Your goal » Your task is to copy the stretch of lines in the records below that begins with the line containing "(prephenate) UbiV: SAMEA4412678_1872." and ends with the line containing "(2) 2-Dehydro-3-deoxy-D-arabino-heptonate 7-phosphate", exactly as written, with nothing added.

Start of Material shown

A KEGG organism pathway
Organism: Eikenella corrodens (Prokaryotes > Bacteria > Betaproteobacteria > Eikenella) (part 2 of 5)

Reaction sequence 9:
(7) 2-Methoxy-6-all-trans-polyprenyl-1,4-benzoquinol <=> 5-Methoxy-2-methyl-3-(all-trans-polyprenyl)benzene-1,4-diol. S-Adenosyl-L-methionine + 2-Methoxy-6-all-trans-polyprenyl-1,4-benzoquinol <=> S-Adenosyl-L-homocysteine + 5-Methoxy-2-methyl-3-(all-trans-polyprenyl)benzene-1,4-diol (R09737, EC 2.1.1.201). Catalysed by demethylmenaquinone methyltransferase / 2-methoxy-6-polyprenyl-1,4-benzoquinol methylase: ubiE_1 (SAMEA4412678_0114).
(8) 5-Methoxy-2-methyl-3-(all-trans-polyprenyl)benzene-1,4-diol <=> 3-Demethylubiquinol. 5-Methoxy-2-methyl-3-(all-trans-polyprenyl)benzene-1,4-diol + Prephenate + Acceptor <=> 3-Demethylubiquinol + Phenylpyruvate + CO2 + Reduced acceptor (R13441, EC 1.97.1.15). Catalysed by 2-(all-trans-polyprenyl)phenol 6-hydroxylase (prephenate) UbiU: yhbU_2; 2-(all-trans-polyprenyl)phenol 6-hydroxylase (prephenate) UbiV: SAMEA4412678_1872.
(9) 3-Demethylubiquinol <=> Ubiquinol. S-Adenosyl-L-methionine + 3-Demethylubiquinol <=> S-Adenosyl-L-homocysteine + Ubiquinol (R12657, EC 2.1.1.64). Catalysed by 2-polyprenyl-6-hydroxyphenyl methylase / 3-demethylubiquinone-9 3-methyltransferase: ubiG.

Reaction sequence 10:
(1) Phosphoenolpyruvate + D-Erythrose 4-phosphate <=> 2-Dehydro-3-deoxy-D-arabino-heptonate 7-phosphate. Phosphoenolpyruvate + D-Erythrose 4-phosphate + H2O <=> 2-Dehydro-3-deoxy-D-arabino-heptonate 7-phosphate + Orthophosphate (R01826, EC 2.5.1.54). Catalysed by 3-deoxy-7-phosphoheptulonate synthase: aroG (SAMEA4412678_2021).
(2) 2-Dehydro-3-deoxy-D-arabino-heptonate 7-phosphate <=> 3-Dehydroquinate. 2-Dehydro-3-deoxy-D-arabino-heptonate 7-phosphate <=> 3-Dehydroquinate + Orthophosphate (R03083, EC 4.2.3.4). Catalysed by 3-dehydroquinate synthase: aroB (SAMEA4412678_0246).
(3) 3-Dehydroquinate <=> 3-Dehydroshikimate. 3-Dehydroquinate <=> 3-Dehydroshikimate + H2O (R03084, EC 4.2.1.10). Catalysed by 3-dehydroquinate dehydratase II: aroQ (SAMEA4412678_1042).
(4) 3-Dehydroshikimate <=> Shikimate. Shikimate + NADP+ <=> 3-Dehydroshikimate + NADPH + H+ (R02413, EC 1.1.1.25). Catalysed by shikimate dehydrogenase: aroE (SAMEA4412678_0231).
(5) Shikimate <=> Shikimate 3-phosphate. ATP + Shikimate <=> ADP + Shikimate 3-phosphate (R02412, EC 2.7.1.71). Catalysed by shikimate kinase: aroK (SAMEA4412678_0247).
(6) Shikimate 3-phosphate <=> 5-O-(1-Carboxyvinyl)-3-phosphoshikimate. Phosphoenolpyruvate + Shikimate 3-phosphate <=> Orthophosphate + 5-O-(1-Carboxyvinyl)-3-phosphoshikimate (R03460, EC 2.5.1.19). Catalysed by 3-phosphoshikimate 1-carboxyvinyltransferase: aroA (SAMEA4412678_1392).
(7) 5-O-(1-Carboxyvinyl)-3-phosphoshikimate <=> Chorismate. 5-O-(1-Carboxyvinyl)-3-phosphoshikimate <=> Chorismate + Orthophosphate (R01714, EC 4.2.3.5). Catalysed by chorismate synthase: aroC (SAMEA4412678_0212).

Reaction sequence 11:
(1) D-Fructose 6-phosphate <=> D-Glucosamine 6-phosphate. L-Glutamine + D-Fructose 6-phosphate <=> L-Glutamate + D-Glucosamine 6-phosphate (R00768, EC 2.6.1.16). Catalysed by glutamine---fructose-6-phosphate transaminase (isomerizing): glmS (SAMEA4412678_1729).
(2) D-Glucosamine 6-phosphate <=> alpha-D-Glucosamine 1-phosphate. alpha-D-Glucosamine 1-phosphate <=> D-Glucosamine 6-phosphate (R02060, EC 5.4.2.10). Catalysed by phosphoglucosamine mutase: glmM (SAMEA4412678_1544).
(3) alpha-D-Glucosamine 1-phosphate <=> N-Acetyl-alpha-D-glucosamine 1-phosphate. Acetyl-CoA + alpha-D-Glucosamine 1-phosphate <=> CoA + N-Acetyl-alpha-D-glucosamine 1-phosphate (R05332, EC 2.3.1.157). Catalysed by bifunctional UDP-N-acetylglucosamine pyrophosphorylase / glucosamine-1-phosphate N-acetyltransferase: glmU (SAMEA4412678_1485).
(4) N-Acetyl-alpha-D-glucosamine 1-phosphate <=> UDP-N-acetyl-alpha-D-glucosamine. UTP + N-Acetyl-alpha-D-glucosamine 1-phosphate <=> Diphosphate + UDP-N-acetyl-alpha-D-glucosamine (R00416, EC 2.7.7.23). Catalysed by bifunctional UDP-N-acetylglucosamine pyrophosphorylase / glucosamine-1-phosphate N-acetyltransferase: glmU.
(5) UDP-N-acetyl-alpha-D-glucosamine <=> UDP-N-acetyl-3-(1-carboxyvinyl)-D-glucosamine. Phosphoenolpyruvate + UDP-N-acetyl-alpha-D-glucosamine <=> UDP-N-acetyl-3-(1-carboxyvinyl)-D-glucosamine + Orthophosphate (R00660, EC 2.5.1.7). Catalysed by UDP-N-acetylglucosamine 1-carboxyvinyltransferase: murA (SAMEA4412678_0195).
(6) UDP-N-acetyl-3-(1-carboxyvinyl)-D-glucosamine <=> UDP-N-acetylmuramate. UDP-N-acetylmuramate + NAD+ <=> UDP-N-acetyl-3-(1-carboxyvinyl)-D-glucosamine + NADH + H+ (R03191, EC 1.3.1.98). Catalysed by UDP-N-acetylmuramate dehydrogenase: murB (SAMEA4412678_1274). Alternatively: UDP-N-acetylmuramate + NADP+ <=> UDP-N-acetyl-3-(1-carboxyvinyl)-D-glucosamine + NADPH + H+ (R03192, EC 1.3.1.98). Catalysed by UDP-N-acetylmuramate dehydrogenase: murB.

End of Material shown

Answer space »
(8) 5-Methoxy-2-methyl-3-(all-trans-polyprenyl)benzene-1,4-diol <=> 3-Demethylubiquinol. 5-Methoxy-2-methyl-3-(all-trans-polyprenyl)benzene-1,4-diol + Prephenate + Acceptor <=> 3-Demethylubiquinol + Phenylpyruvate + CO2 + Reduced acceptor (R13441, EC 1.97.1.15). Catalysed by 2-(all-trans-polyprenyl)phenol 6-hydroxylase (prephenate) UbiU: yhbU_2; 2-(all-trans-polyprenyl)phenol 6-hydroxylase (prephenate) UbiV: SAMEA4412678_1872.
(9) 3-Demethylubiquinol <=> Ubiquinol. S-Adenosyl-L-methionine + 3-Demethylubiquinol <=> S-Adenosyl-L-homocysteine + Ubiquinol (R12657, EC 2.1.1.64). Catalysed by 2-polyprenyl-6-hydroxyphenyl methylase / 3-demethylubiquinone-9 3-methyltransferase: ubiG.

Reaction sequence 10:
(1) Phosphoenolpyruvate + D-Erythrose 4-phosphate <=> 2-Dehydro-3-deoxy-D-arabino-heptonate 7-phosphate. Phosphoenolpyruvate + D-Erythrose 4-phosphate + H2O <=> 2-Dehydro-3-deoxy-D-arabino-heptonate 7-phosphate + Orthophosphate (R01826, EC 2.5.1.54). Catalysed by 3-deoxy-7-phosphoheptulonate synthase: aroG (SAMEA4412678_2021).
(2) 2-Dehydro-3-deoxy-D-arabino-heptonate 7-phosphate <=> 3-Dehydroquinate. 2-Dehydro-3-deoxy-D-arabino-heptonate 7-phosphate <=> 3-Dehydroquinate + Orthophosphate (R03083, EC 4.2.3.4). Catalysed by 3-dehydroquinate synthase: aroB (SAMEA4412678_0246).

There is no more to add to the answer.